## To do
Which lines of the records below contain the string "repeat"? Report each of them.

============================================================

CTC-273B12.6
Homo sapiens, miEAA, NPInter mature

microRNAs (7):
- hsa-miR-3681-3p
- hsa-miR-382-5p
- hsa-miR-103a-2-5p
- hsa-miR-144-3p
- hsa-miR-216a-3p
- hsa-miR-876-5p
- hsa-miR-3167
Gene list: multivesicular
Species: Homo sapiens
Database: Harmonizome dataset GeneRIF Biological Term Annotations
Set type: biological term
Association: gene-biological term associations from literature-supported statements describing functions of genes
Measurement: association by literature curation

Genes (45):
AP3D1, FN1, EIF3A, TSG101, PTPN1, PIKFYVE, SNX17, NDRG1, STAM, CHMP4B, SNX3, DNAJC13, IST1, SNX12, LDLR, RILP, ARF6, SCAMP3, VPS4A, AP1G2, HGS, TBK1, FASLG, LRP6, WWP2,
ITGB1, PDCD6IP, MYLIP, IFITM3, VPS36, APP, PMEL, VPS25, PLD2, STAMBP, SNF8, CD63, CHMP3, EGFR, ITGA5, LRSAM1, SDCBP, CHMP6, MYO1B, LRP5
Organism: Macaca mulatta
Source: Gene Ontology annotations
Aspect: cellular component
Evidence codes: IBA biological aspect of ancestor; IEA electronic annotation; ISS sequence or structural similarity

Genes annotated directly (9):
- DNM1L (dynamin 1 like): is active in, IBA | colocalizes with, IEA
- DPP9 (dipeptidyl peptidase 9): part of, IEA
- GAS2L1 (growth arrest specific 2 like 1): colocalizes with, ISS
- GAS2L2 (growth arrest specific 2 like 2): colocalizes with, ISS
- KIF2A (kinesin family member 2A): is active in, IBA | colocalizes with, IEA
- MID2 (midline 2): located in, IEA | colocalizes with, IBA; IEA
- TPPP (tubulin polymerization promoting protein): colocalizes with, IBA; IEA
- TPPP2 (tubulin polymerization promoting protein family member 2): colocalizes with, IBA
- TPPP3 (tubulin polymerization promoting protein family member 3): colocalizes with, IBA

Genes annotated directly: is active in, IBA (43):
AKNAD1 CDK2AP2 DCDC2 DCDC2B DCDC2C DNM1 DNM3 KIF12 KIF13A KIF13B KIF15 KIF16B KIF19 KIF1A KIF1B KIF1C KIF20A KIF20B KIF21A KIF21B KIF22 KIF23 KIF24 KIF25 KIF27
KIF2B KIF2C KIF3A KIF3B KIF3C KIF5A KIF5B KIF5C KIF6 KIF7 KIFC1 KIFC2 MACF1 MTCL1 MTCL3 MX1 MX2 OPA1

Genes annotated directly: located in, IEA | is active in, IBA (5):
DNM2 TUBE1 MAP6 TUBB FSD1

Genes annotated directly: is active in, IBA | located in, IEA (21):
A0A1D5QZ85, AKNA, CCDC66, CENPE, DRC4, KIF14, KIF9, LOC710110, MAP1A, MAP1B, MAP1S, MAP6D1, MTCL2, RADIL, TUBAL3, TUBB1, TUBB2B, TUBB3, TUBB4A, TUBB6, TUBD1

Genes annotated directly: located in, IEA (66):
- KATNAL1 (katanin catalytic subunit A1 like 1)
- TUBG1 (tubulin gamma 1)
- DYNC1H1 (dynein cytoplasmic 1 heavy chain 1)
- CSPP1 (centrosome and spindle pole associated protein 1)
- SPAST (spastin)
- SARM1 (sterile alpha and TIR motif containing 1)
- CAMSAP3 (calmodulin regulated spectrin associated protein family member 3)
- EML1 (EMAP like 1)
- TUBB4B (tubulin beta 4B class IVb)
- CCT4 (chaperonin containing TCP1 subunit 4)
- TCP1 (t-complex 1)
- MAP2
- MAPRE1
- KIF11 (kinesin family member 11)
- MAPT
- SEPTIN9 (septin 9)
- FHDC1 (FH2 domain containing 1)
- ATAT1 (alpha tubulin acetyltransferase 1)
- TUBA3E (tubulin alpha 3e)
- MAP2K2 (mitogen-activated protein kinase kinase 2)
- SIRT2 (sirtuin 2)
- CDK5RAP2 (CDK5 regulatory subunit associated protein 2)
- CAPN6 (calpain 6)
- ARHGEF2 (Rho/Rac guanine nucleotide exchange factor 2)
- TUBA4A (tubulin alpha 4a)
- CCT3 (chaperonin containing TCP1 subunit 3)
- TUBA8 (tubulin alpha 8)
- TPX2
- POLB (DNA polymerase beta)
- KATNAL2 (katanin catalytic subunit A1 like 2)
- NUSAP1 (nucleolar and spindle associated protein 1)
- MAP3K11 (mitogen-activated protein kinase kinase kinase 11)
- DLG1 (discs large MAGUK scaffold protein 1)
- TUBA1B (tubulin alpha 1b)
- TCP11L1 (t-complex 11 like 1)
- EML4 (EMAP like 4)
- KATNB1 (katanin regulatory subunit B1)
- LOC707215 (tubulin alpha-3 chain)
- TUBG2 (tubulin gamma 2)
- CAMSAP2 (calmodulin regulated spectrin associated protein family member 2)
- CEP57 (centrosomal protein 57)
- DYNC1I2 (dynein cytoplasmic 1 intermediate chain 2)
- MID1 (midline 1)
- ASPM (assembly factor for spindle microtubules)
- CCT2 (chaperonin containing TCP1 subunit 2)
- NAV3 (neuron navigator 3)
- CAMSAP1 (calmodulin regulated spectrin associated protein 1)
- NDRG1 (N-myc downstream regulated 1)
- WDR47 (WD repeat domain 47)
- DCTN1 (dynactin subunit 1)
- CCT7 (chaperonin containing TCP1 subunit 7)
- MTA1 (metastasis associated 1)
- CFAP100 (cilia and flagella associated protein 100)
- BEX4 (brain expressed X-linked 4)
- IQGAP1 (IQ motif containing GTPase activating protein 1)
- CCT8 (chaperonin containing TCP1 subunit 8)
- CCT5 (chaperonin containing TCP1 subunit 5)
- TUBA1A (tubulin alpha 1a)
- MAP4
- DYNC2H1 (dynein cytoplasmic 2 heavy chain 1)
- MAP7D2 (MAP7 domain containing 2)
- SHTN1 (shootin 1)
- LRPPRC (leucine rich pentatricopeptide repeat containing)
- HDAC6 (histone deacetylase 6)
- CCT6A (chaperonin containing TCP1 subunit 6A)
- TTL (tubulin tyrosine ligase)

Genes annotated directly: is active in, IEA (5):
- MAPRE2
- TTLL1 (TTL family tubulin polyglutamylase complex subunit L1)
- TPGS1 (tubulin polyglutamylase complex subunit 1)
- TPGS2 (tubulin polyglutamylase complex subunit 2)
- MATCAP1

Genes annotated directly: colocalizes with, IEA (6):
- SYBU (syntabulin)
- HSPH1 (heat shock protein family H (Hsp110) member 1)
- APC (APC regulator of WNT signaling pathway)
- MAPRE3
- TOGARAM1 (TOG array regulator of axonemal microtubules 1)
- CDK5RAP3 (CDK5 regulatory subunit associated protein 3)

Further genes annotated to more specific terms (151):
A0A1D5QK65, A0A5F8A6J7, ABRAXAS2, APC2, ARHGAP18, AURKA, AURKB, BBLN, BCL10, BICD1, BOD1, CALM1, CALM2, CALM3, CCDC57, CCSAP, CDK1, CENPV, CEP162, CEP295, CEP57L1, CFAP107, CFAP126, CFAP144, CFAP161,
CFAP20, CFAP210, CFAP276, CFAP45, CFAP52, CFAP68, CFAP77, CFAP90, CFAP95, CFAP96, CHMP1B, CHMP2A, CHMP2B, CHMP3, CHMP4A, CHMP4B, CHMP4C, CHMP5, CHMP6, CHMP7, CIMAP1C, CIMAP1D, CIMIP2A, CIMIP2B, CIMIP2C,
CKAP5, CLASP1, CLASP2, CLIP1, CLIP2, CLIP3, CLIP4, CLMP, CLTC, CSNK1D, CUL3, CYLD, DCXR, DUSP21, DYNLT1, EFCAB6, EFHB, EFHC1, EFHC2, EML3, ENKD1, ENKUR, F7FQT4, FAM110A, FAM161A,
GRAMD2B, GTSE1, HAUS1, HAUS2, HAUS4, HAUS5, HAUS6, HAUS7, HAUS8, HID1, HNRNPU, IFT70A, KIF18A, KIF18B, KIFAP3, KLHL21, KNSTRN, KNTC1, LOC717978, LOC718515, MAP9, MISP, MNS1, MTUS2, NCKAP5,
NCKAP5L, NME7, NUMA1, PACRG, PAFAH1B1, PIERCE1, PIERCE2, PLK1, PSRC1, RAB11A, RAB3D, REEP1, REEP2, REEP3, REEP4, RIBC1, RIBC2, RMDN1, RMDN2, RMDN3, SAXO1, SCTR, SERP1, SKA1, SKA2,
SKA3, SLAIN1, SLAIN2, SNPH, SPACA9, SPAG5, SPAG8, SPMIP10, SPMIP11, SPMIP6, SPMIP8, SPMIP9, SRPRB, TBCB, TEKT1, TEKT2, TEKT3, TEKT5, TEKTIP1, TM9SF1, TMEM214, TOGARAM2, TPT1, TUBGCP3, ZNF804A,
ZW10

GO term: microtubule
Any of the long, generally straight, hollow tubes of internal diameter 12-15 nm and external diameter 24 nm found in a wide variety of eukaryotic cells; each consists (usually) of 13 protofilaments of polymeric tubulin, staggered in such a manner that the tubulin monomers are arranged in a helical pattern on the microtubular surface, and with the alpha/beta axes of the tubulin subunits parallel to the long axis of the tubule; exist in equilibrium with pool of tubulin monomers and can be rapidly assembled or disassembled in response to physiological stimuli; concerned with force generation, e.g. in the spindle.
Identifier: GO:0005874
Synonyms: microtubuli; microtubulus
Parent terms: is a polymeric cytoskeletal fiber; part of microtubule cytoskeleton
Child terms with annotated genes: spindle microtubule (72); nuclear microtubule (1); cytoplasmic microtubule (96); dendritic microtubule (2); microtubule end (30)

============================================================

## Result of this exercise
- WDR47 (WD repeat domain 47)
- LRPPRC (leucine rich pentatricopeptide repeat containing)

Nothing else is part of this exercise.